Varve thickness and MAR

Varve-thickness measurements were performed on the core photographs of the dried sediment surface using digital benchmarks (Figure 2c). Since the laminations suffer from coring-induced deformation and bending, varve thickness was consistently measured between the respective vertexes of the deformed dark-colored winter laminae. Varve thickness was transformed into flux by calculating the annual MAR using the following equation (Blass et al., 2007; Niessen et al., 1992)

MAR = s \times δ_{grain} \times (1 - n)

where s = varve thickness, δ_grain = 2.65 g/cm³, and n = fractional porosity.

Since previous studies (Stalder, 2011) revealed a low organic carbon content (~1%) and a consistent mineralogical composition (mostly detrital calcite without dissolution structures as well as few quartz grains and clay minerals) throughout the entire sediment succession, a constant grain-density value (δ_grain) of 2.65 g/cm³ was used for the MAR calculation. The fractional porosity was calculated by comparing the grain density with the measured wet bulk density (δ_{wet bulk}) provided by the core-logger measurements of the respective sediment sections (Anselmetti and Eberli, 1993).

n = \frac{(δ_{grain} - δ_{wet bulk})}{(δ_{grain} - δ_{water})}

Due to rather stable wet bulk density values along the entire sediment sequence and assumed constant grain density, varve thickness and MAR strongly correlate with a Pearson correlation coefficient of p = −0.98 (Supplementary Figure 1, available online).

In order to analyze varying amplitudes of periodicities of the Trüebsee MAR record over time, we calculated the wavelet spectrum using a MATLAB^™ code (Torrence and Compo, 1998).

Results

The topmost ~1 m of the sediment succession contains a mostly chaotic interval of gravel- to silt-grained material, which likely originates from the artificial damming of the lake and further construction activities in close proximity to the lake during the early to mid-20th century. Also, the first ~0.3 m of the subsequent underlying laminated sediment is strongly disturbed due to these activities. The topmost 1.3 m of the sediment core was thus not included into our analysis.
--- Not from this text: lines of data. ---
# intracellular protein localization

Organism: Arabidopsis thaliana
Source: Gene Ontology annotations
Aspect: biological process
Further genes annotated only to more specific terms: 605
Evidence codes: IBA biological aspect of ancestor; IMP mutant phenotype

Any process in which a protein is transported to, or maintained in, a specific location.

Genes annotated directly (5):
- EXO84B (exocyst complex component 84B): involved in, IMP PMID:27803190; IBA
- ALA3 (aminophospholipid ATPase 3): involved in, IMP PMID:28434950
- AT2G41770 (transmembrane protein, putative (DUF288)): acts upstream of or within, IMP PMID:27277162
- ACT7 (actin 7): involved in, IMP PMID:27803190
- AT3G57420 (transmembrane protein, putative (DUF288)): acts upstream of or within, IMP PMID:27277162

Genes annotated directly: involved in, IBA (26):
- GRF6
- AT2G19710 (Regulator of Vps4 activity in the MVB pathway protein)
- AT1G52315 (Regulator of Vps4 activity in the MVB pathway protein)
- GRF9
- GRF3
- AT1G22290 (14-3-3 family protein)
- GRF12 (general regulatory factor 12)
- GRF13 (general regulatory factor 13)
- AT1G10385 (Vps51/Vps67 family (components of vesicular transport) protein)
- AT1G25420 (Regulator of Vps4 activity in the MVB pathway protein)
- GRF7
- GRF1
- GRF11 (general regulatory factor 11)
- AT2G14830 (Ist1p)
- AT1G13340 (Regulator of Vps4 activity in the MVB pathway protein)
- AT4G35730 (Regulator of Vps4 activity in the MVB pathway protein)
- GRF2
- AT3G28670 (oxidoreductase, zinc-binding dehydrogenase family protein)
- GRF8
- AT4G29440 (Regulator of Vps4 activity in the MVB pathway protein)
- AT1G51900 (Regulator of Vps4 activity in the MVB pathway protein)
- GRF10 (general regulatory factor 10)
- AT1G10180 (LOW protein: exocyst complex component-like protein)
- GF14 PHI (GF14 protein phi chain)
- GRF5
- AT1G34220 (Regulator of Vps4 activity in the MVB pathway protein)

Identifier: GO:0008104
Synonyms: cellular protein localisation; cellular protein localization; protein localisation
Parent terms: is a macromolecule localization
Child terms with annotated genes: intracellular protein transport (366); protein transport (481); protein import into peroxisome matrix, docking (4); protein localization to organelle (272); protein localization to phagophore assembly site (8); apical protein localization (1); maintenance of protein location (20); protein insertion into membrane (29); protein localization to membrane (58); protein localization involved in auxin polar transport (24); protein localization to cell periphery (38)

The undisturbed sediment succession (below 1.3 m depth) consists of light-colored, few millimeter- to centimeter-thick laminae alternating with dark-colored laminae of maximal 2 mm thickness. These two laminae types form the macroscopically regular and rhythmic annual lamination (i.e. clastic varves; Guyard et al., 2007; Sturm and Matter, 1978; Figure 2c). The light-colored laminae are interpreted to comprise several ice-/snow-melting events during the warm season, whereas the dark-colored and thinner laminae are formed by the settling of the finest clay-sized particles during late fall to late spring when the lake is ice-covered (Guyard et al., 2007). The laminated sequence is interrupted by several millimeter- to few centimeter-thick deposits of brownish color indicating a higher content of organic material and showing in most cases a fining upward gradation. They were interpreted as event deposits triggered by heavy precipitation events (Gilli et al., 2013; Glur et al., 2013; Wirth et al., 2013b) or by earthquakes (Monecke et al., 2006; Rodriguez-Pascua et al., 2000).
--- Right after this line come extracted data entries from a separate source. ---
Relations of Homo sapiens PRDX5 in curated interaction databases, through Pathway Commons

PRDX5 interacts with AAR2 (BioGRID) [PMID 28515276]; ACAA1 (BioGRID) [PMID 31536960]; ACAA2 (BioGRID) [PMID 31536960]; ACAT1 (BioGRID) [PMID 31536960]; ACO2 (BioGRID) [PMID 27684187]; ADSS2 (BioGRID) [PMID 27684187]; AGR2 (BioGRID) [PMID 30575818]; AIFM1 (BioGRID) [PMID 31536960]; AK2 (BioGRID) [PMID 31536960]; AK3 (BioGRID) [PMID 31536960]; AK4 (BioGRID) [PMID 31536960]; ALDH7A1 (BioGRID) [PMID 26344197]; ALDOC (BioGRID) [PMID 26344197]; ANAPC15 (IntAct/BioGRID) [PMID 26496610]; ANLN (BioGRID) [PMID 31586073]; APP (BioGRID) [PMID 21832049]; ARHGAP31 (BioGRID) [PMID 32203420]; ARHGEF6 (IntAct/BioGRID) [PMID 32203420]; ATF2 (IntAct/BioGRID) [PMID 22304920]; BABAM1 (IntAct/BioGRID) [PMID 19615732]; BAG1 (BioGRID) [PMID 34428256]; BAP1 (BioGRID) [PMID 35446349]; BOD1L1 (IntAct/BioGRID) [PMID 26496610]; BRD4 (BioGRID) [PMID 32416067]; BSG (BioGRID) [PMID 34709727].
PRDX5 interacts with C15orf48 (BioGRID) [PMID 31536960]; CAT (BioGRID) [PMID 26344197]; CBL (BioGRID) [PMID 36470425]; CCDC90B (IntAct/BioGRID/HPRD) [PMID 16169070]; CCND1 (BioGRID) [PMID 21654808]; CCNF (BioGRID) [PMID 36114006]; CDKN2D (IntAct/BioGRID) [PMID 32296183]; CFL1 (BioGRID) [PMID 26344197, 31536960]; CFL2 (BioGRID) [PMID 31536960]; CFTR (IntAct) [PMID 36012204]; CHMP4C (BioGRID) [PMID 31586073]; CLK1 (BioGRID) [PMID 26167880]; COX17 (BioGRID) [PMID 31536960]; CTNNB1 (BioGRID) [PMID 27684187]; CTSB (BioGRID) [PMID 31536960]; DCAF10 (BioGRID) [PMID 33961781]; DET1 (BioGRID) [PMID 37689310]; DSTN (BioGRID) [PMID 26344197]; DTX3 (BioGRID) [PMID 33403043]; DUSP13A (BioGRID) [PMID 27432908]; DUSP13B (BioGRID) [PMID 27432908]; DUSP19 (BioGRID) [PMID 27432908]; DUSP2 (BioGRID) [PMID 27432908]; DUSP4 (BioGRID) [PMID 27432908]; DUT (BioGRID) [PMID 26344197].
PRDX5 interacts with EFTUD2 (BioGRID) [PMID 28515276]; EHMT1 (BioGRID) [PMID 35831314]; ENO1 (BioGRID) [PMID 31536960]; ERBB2 (IntAct/BioGRID) [PMID 31980649]; ERBB3 (IntAct/BioGRID) [PMID 31980649]; ERBB4 (IntAct/BioGRID) [PMID 31980649]; ESR1 (IntAct/BioGRID) [PMID 31527615]; FAHD2A (BioGRID) [PMID 31536960]; FAM136A (BioGRID) [PMID 31536960]; FBXW7 (BioGRID) [PMID 36159747]; FERMT3 (IntAct/BioGRID) [PMID 26496610]; FUBP1 (BioGRID) [PMID 26344197]; FXN (BioGRID) [PMID 31536960]; GABARAPL2 (BioGRID) [PMID 31536960]; GAPDH (BioGRID) [PMID 26344197]; GATD3 (BioGRID) [PMID 31536960]; GIMAP8 (BioGRID) [PMID 31536960]; GINS4 (BioGRID) [PMID 22939629]; GLRX5 (BioGRID) [PMID 31536960]; GOT2 (BioGRID) [PMID 31536960]; GPC1 (BioGRID) [PMID 27576135]; GUK1 (BioGRID) [PMID 31536960]; HINT1 (BioGRID) [PMID 26344197, 31536960]; HNF4A (BIND) [PMID 14988562]; HSCB (IntAct/BioGRID) [PMID 28380382].
PRDX5 interacts with ICAM1 (BioGRID) [PMID 31536960]; IFT27 (BioGRID) [PMID 22939629]; IGBP1 (BioGRID) [PMID 22939629]; IKBKE (IntAct) [PMID 17353931]; KHSRP (BioGRID) [PMID 26344197]; KIF14 (BioGRID) [PMID 31586073]; KIF23 (BioGRID) [PMID 31586073]; LDHA (BioGRID) [PMID 26344197]; LDHB (BioGRID) [PMID 26344197]; LGALS3 (BioGRID) [PMID 31536960]; LIN54 (IntAct) [PMID 17531812]; MAGEA1 (IntAct/BioGRID) [PMID 26496610]; MAP1B (BioGRID) [PMID 35777956]; MAPT (IntAct) [PMID 32812023, 35063084]; MAX (BIND) [PMID 12808131]; MDH1 (BioGRID) [PMID 22939629]; MDH2 (BioGRID) [PMID 31536960]; MPP1 (IntAct/BioGRID) [PMID 26496610]; MRPL58 (IntAct/BioGRID) [PMID 20186120]; MSRB3 (BioGRID) [PMID 31536960]; MTHFD2 (BioGRID) [PMID 31536960]; MX2 (BioGRID) [PMID 31536960]; MYC (BIND) [PMID 12808131]; MYH7 (IntAct/BioGRID) [PMID 26496610]; NEDD8 (BioGRID) [PMID 26344197].
PRDX5 interacts with NIT2 (BioGRID) [PMID 26344197]; NME1 (BioGRID) [PMID 26344197]; NME2 (BioGRID) [PMID 26344197]; NR3C1 (BioGRID) [PMID 31182584]; NUDT19 (BioGRID) [PMID 31536960]; NUFIP2 (IntAct/BioGRID) [PMID 32296183]; OTUB1 (IntAct/BioGRID) [PMID 26752685]; PARK7 (BioGRID) [PMID 22939629, 26344197, 31536960]; PCDHB15 (IntAct/BioGRID) [PMID 26496610]; PEBP1 (BioGRID) [PMID 26344197]; PEX5 (BioGRID) [PMID 20178365]; PINX1 (IntAct) [PMID 17353931]; PITRM1 (BioGRID) [PMID 31536960]; PKM (BioGRID) [PMID 31536960]; PMPCB (BioGRID) [PMID 26344197]; PPIA (BioGRID) [PMID 31536960]; PPT1 (BioGRID) [PMID 25865307, 26217791]; PRDX1 (BioGRID) [PMID 22939629, 26344197, 31536960]; PRDX2 (BioGRID) [PMID 22939629, 26344197, 31536960]; PRDX6 (BioGRID) [PMID 22939629, 26344197]; PSAP (BioGRID) [PMID 31536960]; PSRC1 (BioGRID) [PMID 22939629]; PTGR1 (BioGRID) [PMID 22939629]; PTMS (BioGRID) [PMID 22939629]; PTPN23 (BioGRID) [PMID 22939629].
PRDX5 interacts with PTRHD1 (BioGRID) [PMID 31536960]; RAB11A (BioGRID) [PMID 31536960]; RAB11FIP5 (BioGRID) [PMID 31536960]; RAB7A (BioGRID) [PMID 31536960]; RAD23B (BioGRID) [PMID 22939629]; RAF1 (BioGRID) [PMID 36244648]; RIPK2 (BioGRID) [PMID 36736316]; RPS12 (BioGRID) [PMID 22939629]; SAR1B (BioGRID) [PMID 35271311]; SCARB2 (IntAct/BioGRID) [PMID 30833792]; SCRIB (IntAct) [PMID 29144123, 30126976]; SEC24A (BioGRID) [PMID 22939629]; SHARPIN (BioGRID) [PMID 28775156]; SHLD3 (IntAct) [PMID 29656893]; SHOC2 (IntAct/BioGRID) [PMID 31980649]; SIRT4 (IntAct) [PMID 25525879]; SLAIN2 (IntAct/BioGRID) [PMID 26496610]; SMCP (IntAct/BioGRID) [PMID 32296183]; SOD1 (IntAct/BioGRID) [PMID 22939629, 26344197, 29128334]; SOD2 (BioGRID) [PMID 26344197, 31536960]; SPR (BioGRID) [PMID 26344197]; STAM (BioGRID) [PMID 22939629]; SUMO1 (BioGRID) [PMID 22939629]; TAF1 (BIND) [PMID 12808131]; TAGLN (IntAct) [PMID 32774160].
PRDX5 interacts with TMEM205 (BioGRID) [PMID 31536960]; TOMM40 (BioGRID) [PMID 22939629]; TRAP1 (BioGRID) [PMID 26344197]; TRIM24 (IntAct/BioGRID) [PMID 24981860]; TRIM67 (BioGRID) [PMID 36215168]; TXN (BioGRID) [PMID 31536960]; TXN2 (BioGRID) [PMID 31536960]; TXNDC12 (BioGRID) [PMID 31536960]; UBAP2 (BioGRID) [PMID 22939629]; UBE2A (BioGRID) [PMID 22939629]; UBE2B (BioGRID) [PMID 22939629]; UBE2O (BioGRID) [PMID 34921745]; VAMP2 (BioGRID) [PMID 22939629]; WWOX (BioGRID) [PMID 24550385]; YJU2 (IntAct/BioGRID) [PMID 30021884]; ZDHHC5 (IntAct) [PMID 31402609]; ZFYVE19 (BioGRID) [PMID 22939629]; ZNRD2 (BioGRID) [PMID 22939629]; ZRANB1 (BioGRID) [PMID 35944360].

For interpretation and comparison with other paleoclimate records, we applied a 50-year moving average to the 2250-year-long MAR reconstruction of Trüebsee (Figure 3). The MAR data show strong variation between 0.17 and 0.56 g/cm²/yr (minimum at 109 and maximum at 1825 CE) with an average value of ~0.3 g/cm²/yr. Twelve well-pronounced intervals of enhanced MAR occur around 1850–1820, 1700–1675, 1620–1600, 1540–1460, 1300–1260, 1120–1100, 810–730, 630–530, 400–370, 240–170 CE as well as 30 CE–30 BCE and 140–225 BCE (gray bars in Figure 3a). During the past 800 years and from 800 CE to 225 BCE, the MAR record is characterized by distinct centennial to multi-centennial fluctuations. The period between 1200 and 800 CE, which includes the Medieval Climate Anomaly (MCA; 1250–950 CE), shows consistently low MAR values.

Figure 3.

(a) Glacier reconstructions of the Great Aletsch Glacier (black line; Holzhauser et al., 2005) and the Lower Grindelwald Glacier (blue line; Holzhauser et al., 2005); and lacustrine MAR records of Lake Silvaplana (black line; 50-year moving average; Stewart et al., 2011; Trachsel et al., 2010) and Lake Trüebsee (blue line; 50-year moving average; lighter blue line indicates highly deformed core section) over the past 2500 years. Further illustrated is a tree-ring-based Central European summer-temperature reconstruction (orange line; 50-year moving average; Büntgen et al., 2011) and variations in total solar irradiance (green line; Steinhilber et al., 2009). Gray-shaded areas indicate periods of high MAR values recorded in the Trüebsee sediments. (b) Zoom for the past 800 years: MAR record of Trüebsee (blue line; 25-year running average), Alpine summer mean temperature and winter mean precipitation (light blue and violet line; Casty et al., 2005), tree-ring-based Central European summer temperature (orange line; 25-year running average; Büntgen et al., 2011) and variations in total solar irradiance (TSI, green line; Steinhilber et al., 2009). Yellow-shaded areas indicate grand solar minima (on the basis of TSI reconstruction of Steinhilber et al., 2009) correlating with high MAR values and low summer temperatures.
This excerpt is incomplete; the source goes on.